Her big concern is equity:
As an educator and researcher deeply concerned about the future of education policy, I firmly believe that K-12 policy must undergo an unraveling if equity is to become the true goal of education. Currently, the unspoken but very real aim of our system is to maintain a two-tiered structure that perpetuates the divide between the haves and have-nots. Our education system is not an engine of social mobility, and this is a direct result of flawed policy.
I'm not sure the two-tiered system aim is all that unspoken. Certainly the choice policies pursued in some states set up a two-or-more tiered system.
The gap between haves and have-nots continues to be one of the central challenges of education, and its central problem is somehow getting the haves to fund education both for themselves and the have-nots. Is this a problem that can be solved by federal policy? History certainly doesn't suggest it could be, and most of the policies that steer education dollars away from the have-nots are state and local policies.
But as a certified old fart, I'm pretty much over federally-generated "solutions." The problems are many, from the vast distance between DC and your local district to the related problem that people who get positions of fed-level political power over education tend to know a lot more about politics than they do about education. That in turn makes them particularly fond of big PR-worthy silver bullets for education, and they might as well insist that those bullets be carried by Yetis playing bagpipes and riding on the back of rainbow unicorns.
They could undo some of the previous bad attempts, like (as Love also suggests) doing away with the Big Standardized Test, the single most toxic development in public education in the last forty years. They could take steps to decrease the wealth gap in this country, which would help with the funding base of public education; this would be way more useful than following the myth that better education will fix poverty. They could help fix education funding in states, perhaps. They could monitor state and local systems to make sure that inequitable systems feel pressure to shape up.
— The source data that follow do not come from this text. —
Organism: Brassica rapa
Source: MapMan bin assignment (PLAZA 5.0)

Genes assigned to this bin (3):
- BraA07t30085Z
- BraA05t19307Z
- BraA10t42785Z

MapMan bin: Cell cycle organisation > organelle division > mitochondrion and peroxisome division > division factor (PMD)
Identifier: 13.6.2.3
Parent terms: is a Cell cycle organisation > organelle division > mitochondrion and peroxisome division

But honestly, after all these years, any time I hear a national political candidate start with "I have a program that will advance education in this country..." my bullshit alarm starts whooping so loud I can't hear anything else they say about it. The best thing they could do to get my attention is something along the lines of "My administration will listen to people who actually know stuff about teaching," though how we build a bridge between DC and those people I do not know.
In the meantime, I agree with Love that it sucks that no Presidential campaigns have anything substantial to say about education. Unfortunately, historically, the only thing worse than when they ignore education is when they don't.